### WORK INSTRUCTION
Please output exactly the part of the records below that opens with the line containing "- galctn-D =>" and closes with the line containing "- H2O + Melibiose", both lines included, and nothing else.
[GIVEN DATA — start]
- (3S)-3-Hydroxyadipyl-CoA + NAD+ <=> H+ + 3-Oxoadipyl-CoA + NADH in the cytosol. 3-hydroxyadipyl-CoA dehydrogenase (NAD+) (EC 1.1.1.157, 1.1.1.35), no gene assigned.
- 6,7-Dihydropteridine + 3 H+ + NADPH <=> 5,6,7,8-tetrahydropteridine + NADP+ in the cytosol. Dihydropteridine reductase (EC 1.5.1.34), no gene assigned.
- 2,5-diketo-D-gluconate + H+ + NADPH => NADP+ + 2-Dehydro-L-gulonate in the cytosol. 2,5-diketo-D-gluconate reductase, no gene assigned.
- 2-Dehydro-L-gulonate + H+ + NADPH => NADP+ + D-Gluconate in the cytosol. 2-Dehydro-L-gulonate reductase to gluconate (NADPH), no gene assigned.
- 2-Dehydro-L-gulonate + H+ + NADH => idon-L + NAD+ in the cytosol. 2-dehydro-L-gulonate reductase (NADH), no gene assigned.
- 2-Dehydro-L-gulonate + H+ + NADPH => NADP+ + idon-L in the cytosol. 2-dehydro-L-gulonate reductase (NADPH), no gene assigned.
- 2,3-Dioxo-L-gulonate + H+ + NADH => 3-Dehydro-L-gulonate + NAD+ in the cytosol. 2,3 dioxo-L-gulonate reductase (EC 1.1.1.130), no gene assigned.
- 3-Dehydro-L-gulonate + ATP C10H12N5O13P3 => ADP C10H12N5O10P2 + H+ + 3-keto-L-gulonate-6-phosphate in the cytosol. 3-keto-L-gulonate kinase (EC 2.7.1.53), no gene assigned.
- 3-keto-L-gulonate-6-phosphate + H+ => CO2 + xu5p-L in the cytosol. 3-keto-L-gulonate 6-phosphate decarboxylase (EC 4.1.1.85), no gene assigned.
- xu5p-L => ru5p-L in the cytosol. L-xylulose 5-phosphate 3-epimerase (EC 5.-.-.-, 5.1.3.22), no gene assigned.
- ru5p-L <=> xu5p-D in the cytosol. L-ribulose-phosphate 4-epimerase (EC 5.1.3.4), no gene assigned.
- tartr-D => H2O + Oxaloacetate in the cytosol. D(-)-tartrate dehydratase (EC 4.2.1.81), no gene assigned.
- ATP C10H12N5O13P3 + fcl-L => ADP C10H12N5O10P2 + H+ + L-Fuculose 1-phosphate in the cytosol. L-fuculokinase (EC 2.7.1.51), no gene assigned.
- H2O + Sucrose 6-phosphate => D-Glucose 6-phosphate + D-Fructose in the cytosol. Beta-fructofuranosidase (EC 3.2.1.26), no gene assigned.
- Fructoselysine Phosphate + H2O <=> D-Glucose 6-phosphate + lys-L in the cytosol. Fructoselysine phosphate deglycase, no gene assigned.
- ATP C10H12N5O13P3 + D-Fructose 1-phosphate => ADP C10H12N5O10P2 + H+ + D-Fructose 1,6-bisphosphate in the cytosol. Fructose-1-phosphate kinase (EC 2.7.1.56), no gene assigned.
- Glycerol 2-phosphate + H2O => Phosphate + Glycerol in the cytosol. Glycerol-2-phosphate phosphatase (EC 3.1.3.19), no gene assigned.
- Glycerol 2-phosphate + H2O => Phosphate + Glycerol in the periplasm. Glycerol 2-phosphate phosphatase (periplasmic) (EC 3.1.3.19), no gene assigned.
- galctn-L + NAD+ => H+ + D-Tagaturonate + NADH in the cytosol. L-galactonate oxidoreductase (EC 1.1.1.), no gene assigned.
- galctn-D => 2-Dehydro-3-deoxy-D-galactonate + H2O in the cytosol. Galactonate dehydratase (EC 4.2.1.140, 4.2.1.6), no gene assigned.
- 2-Dehydro-3-deoxy-D-galactonate + ATP C10H12N5O13P3 => ADP C10H12N5O10P2 + H+ + 2-Dehydro-3-deoxy-D-galactonate 6-phosphate in the cytosol. 2-dehydro-3-deoxygalactonokinase (EC 2.7.1.178, 2.7.1.58), no gene assigned.
- gal-bD => D-Galactose in the periplasm. Aldose-1-epimerase (EC 5.1.3.3), no gene assigned.
- H2O + Melibiose C12H22O11 => D-Galactose + glc-D in the cytosol. A-galactosidase (melibiose) (EC 3.2.1.22), no gene assigned.
- ATP C10H12N5O13P3 + D-Galactose <=> ADP C10H12N5O10P2 + H+ + Alpha-D-Galactose 1-phosphate in the cytosol. Galactokinase (EC 2.7.1.6), no gene assigned.
- D-Glucarate => H2O + 5-Dehydro-4-deoxy-D-glucarate in the cytosol. Glucarate dehydratase (EC 4.2.1.40), no gene assigned.
- 5-Dehydro-4-deoxy-D-glucarate => Pyruvate + 2-Hydroxy-3-oxopropanoate in the cytosol. 5-dehydro-4-deoxyglucarate aldolase (EC 4.1.2.20), no gene assigned.
- Hydroxypyruvate <=> 2-Hydroxy-3-oxopropanoate in the cytosol. Hydroxypyruvate isomerase (EC 5.3.1.22), no gene assigned.
- 2-Hydroxy-3-oxopropanoate + H+ + NADH <=> NAD+ + (R)-Glycerate in the cytosol. Tartronate semialdehyde reductase (EC 1.1.1, 1.1.1.60), no gene assigned.
- D-Glucuronate <=> D-Fructuronate in the cytosol. Glucuronate isomerase (D-glucuronate) (EC 5.3.1.12), no gene assigned.
- D-Mannonate + NAD+ <=> H+ + D-Fructuronate + NADH in the cytosol. Mannonate oxidoreductase (EC 1.1.1.57), no gene assigned.
- ATP C10H12N5O13P3 + D-Mannose => ADP C10H12N5O10P2 + H+ + D-Mannose 6-phosphate in the cytosol. Hexokinase (D-mannose:ATP) (EC 2.7.1.1, 2.7.1.7), no gene assigned.
- D-Mannose 1-phosphate <=> D-Mannose 6-phosphate in the cytosol. Phosphomannomutase (EC 5.4.2.8), no gene assigned.
- H2O + 2-hydroxy-6-ketononatrienedioate => H+ + 2-Oxopent-4-enoate + Fumarate in the cytosol. 2-hydroxy-6-ketononotrienedioate hydrolase (EC 3.7.1.14), no gene assigned.
- H2O + 2-Oxopent-4-enoate => 4-Hydroxy-2-oxopentanoate in the cytosol. 2-oxopent-4-enoate hydratase (EC 4.2.1.80), no gene assigned.
- Acetyl-CoA + Hexanoate (n-C6:0) => Acetate + Hexanoyl-CoA (n-C6:0CoA) in the cytosol. Acetyl-CoA:hexanoate-CoA transferase (EC 2.8.3.8), no gene assigned.
- H2O + Lactose C12H22O11 => D-Galactose + glc-D in the cytosol. B-galactosidase (EC 3.2.1.108, 3.2.1.23), no gene assigned.
- H2O + Lactose C12H22O11 => glc-D + D-Galactose in the periplasm. B-galactosidase (EC 3.2.1.108, 3.2.1.23), no gene assigned.
- mal-D + NAD+ => Pyruvate + CO2 + NADH in the cytosol. Malate decarboxylating oxidoreductase (decarboxylating) (EC 1.1.1.83), no gene assigned.
- H2O + 2(alpha-D-Mannosyl-6-phosphate)-D-glycerate => D-Mannose 6-phosphate + (R)-Glycerate in the cytosol. 2-O-alpha-mannosyl-6-phosphate-D-glycerate hydrolase (EC 3.2.1.170), no gene assigned.
- H2O + Maltotriose C18H32O16 => glc-D + Maltose C12H22O11 in the cytosol. Maltodextrin glucosidase (maltotriose) (EC 3.2.1.20), no gene assigned.
- Acetyl-CoA + Maltose C12H22O11 <=> Acetyl-maltose + CoA in the cytosol. Maltose O-acetyltransferase (EC 2.3.1.79), no gene assigned.
- D-Mannonate => 2-Dehydro-3-deoxy-D-gluconate + H2O in the cytosol. D-mannonate hydrolyase (EC 4.2.1.8), no gene assigned.
- 2-Oxobutanoate + CoA => Propanoyl-CoA + Formate in the cytosol. 2-Oxobutanoate formate lyase (EC 2.3.1, 2.3.1.54), no gene assigned.
- 2-Phosphoglycolate + H2O => Phosphate + Glycolate C2H3O3 in the cytosol. Phosphoglycolate phosphatase (EC 3.1.3.18), no gene assigned.
- Glycolate C2H3O3 + Ubiquinone-8 => Glyoxylate + Ubiquinol-8 in the cytosol. Glycolate oxidase, no gene assigned.
- Glycolate C2H3O3 + Menaquinone 8 => Menaquinol 8 + Glyoxylate in the cytosol. Glycolate oxidase, no gene assigned.
- 2-Demethylmenaquinone 8 + Glycolate C2H3O3 => 2-Demethylmenaquinol 8 + Glyoxylate in the cytosol. Glycolate oxidase, no gene assigned.
- 2-Deoxy-D-ribose 1-phosphate <=> 2-Deoxy-D-ribose 5-phosphate in the cytosol. Phosphopentomutase 2 (deoxyribose) (EC 5.4.2.7), no gene assigned.
- 2-Deoxy-D-ribose 5-phosphate => Acetaldehyde + Glyceraldehyde 3-phosphate in the cytosol. Deoxyribose-phosphate aldolase (EC 4.1.2.4), no gene assigned.
- Acetaldehyde + H2O + NADP+ => Acetate + 2 H+ + NADPH in the cytosol. Aldehyde dehydrogenase (acetaldehyde, NADP) (EC 1.2.1.-, 1.2.1.4, 1.2.1.5), no gene assigned.
- H+ + NADH + O2 + Phenylpropanoate => Cis-3-(3-carboxyethyl)-3,5-cyclohexadiene-1,2-diol + NAD+ in the cytosol. Phenylpropanoate Dioxygenase (EC 1.14.12.19), no gene assigned.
[GIVEN DATA — finish]
### WRITTEN SOLUTION
- galctn-D => 2-Dehydro-3-deoxy-D-galactonate + H2O in the cytosol. Galactonate dehydratase (EC 4.2.1.140, 4.2.1.6), no gene assigned.
- 2-Dehydro-3-deoxy-D-galactonate + ATP C10H12N5O13P3 => ADP C10H12N5O10P2 + H+ + 2-Dehydro-3-deoxy-D-galactonate 6-phosphate in the cytosol. 2-dehydro-3-deoxygalactonokinase (EC 2.7.1.178, 2.7.1.58), no gene assigned.
- gal-bD => D-Galactose in the periplasm. Aldose-1-epimerase (EC 5.1.3.3), no gene assigned.
- H2O + Melibiose C12H22O11 => D-Galactose + glc-D in the cytosol. A-galactosidase (melibiose) (EC 3.2.1.22), no gene assigned.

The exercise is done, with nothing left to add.